# Regulation of Endothelial Cell Differentiation (GO:0045601)

Organism: Homo sapiens
Source: Enrichr library GO Biological Process 2026
Set type: genes annotated to a Gene Ontology biological process
Resource: http://www.geneontology.org/

Genes (9):
APOLD1 ATOH8 BTG1 CEACAM1 DSG2 NOTCH4 TMEM100 VEZF1 ZEB1
Organism: Bos taurus
Source: Gene Ontology annotations
Aspect: molecular function
Evidence codes: IEA electronic annotation

Genes annotated directly (1):
- PDE3A (phosphodiesterase 3A): enables, IEA

GO term: estrogen binding
Binding to an estrogen.
Identifier: GO:0099130
Parent terms: is a hormone binding
Organism: Homo sapiens
Source: Enrichr library Rummagene signatures
Set type: gene sets mined from supplementary tables of open-access papers
Resource: https://rummagene.com/

Labelled up (12):
DBF4 KIF14 MAD2L1 NETO2 FOXM1 MELK BRCA1 CDK1 ECT2 KIF23 BUB1 FBXO5

Gene list: PMC5752532-oncotarget-08-109436-s005.xlsx-Up-Oncogene
Study: PMC5752532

========

● **Work instructions**
A complete, exact transcription of the data above is required.

● **Result of the exercise**
# Regulation of Endothelial Cell Differentiation (GO:0045601)

Organism: Homo sapiens
Source: Enrichr library GO Biological Process 2026
Set type: genes annotated to a Gene Ontology biological process
Resource: http://www.geneontology.org/

Genes (9):
APOLD1 ATOH8 BTG1 CEACAM1 DSG2 NOTCH4 TMEM100 VEZF1 ZEB1
Organism: Bos taurus
Source: Gene Ontology annotations
Aspect: molecular function
Evidence codes: IEA electronic annotation

Genes annotated directly (1):
- PDE3A (phosphodiesterase 3A): enables, IEA

GO term: estrogen binding
Binding to an estrogen.
Identifier: GO:0099130
Parent terms: is a hormone binding
Organism: Homo sapiens
Source: Enrichr library Rummagene signatures
Set type: gene sets mined from supplementary tables of open-access papers
Resource: https://rummagene.com/

Labelled up (12):
DBF4 KIF14 MAD2L1 NETO2 FOXM1 MELK BRCA1 CDK1 ECT2 KIF23 BUB1 FBXO5

Gene list: PMC5752532-oncotarget-08-109436-s005.xlsx-Up-Oncogene
Study: PMC5752532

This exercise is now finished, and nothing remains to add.